To do:
Copy nothing from the entries below except the lines from the one containing "Organism: Kineococcus radiotolerans" through the one containing "The model assigns", and copy those exactly.

Records from a data source:
========================================

Path2Models BMID000000140563: Synthesis and degradation of ketone bodies
Organism: Kineococcus radiotolerans (strain ATCC BAA-149 / DSM 14245 / SRS30216)
2 reactions and 2 genes.
The model assigns no subsystems; reactions are grouped by the KEGG pathway of their KEGG reaction. Arrows are two-way because the pipeline did not curate directions.

1. succinyl-CoA:acetoacetate CoA-transferase, EC 2.8.3.5
   acetoacetate + succinyl-CoA(5-) <-> acetoacetyl-CoA(4-) + succinate(2-)  (intracellular)
   Genes: Krad_2883

2. Acetyl-CoA:acetyl-CoA C-acetyltransferase, EC 2.3.1.16, 2.3.1.9
   CoA + acetoacetyl-CoA(4-) <-> 2 acetyl-CoA(4-)  (intracellular)
   Genes: Krad_4028

Genes: Krad_4028, Krad_2883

========================================

Answer box:
Organism: Kineococcus radiotolerans (strain ATCC BAA-149 / DSM 14245 / SRS30216)
2 reactions and 2 genes.
The model assigns no subsystems; reactions are grouped by the KEGG pathway of their KEGG reaction. Arrows are two-way because the pipeline did not curate directions.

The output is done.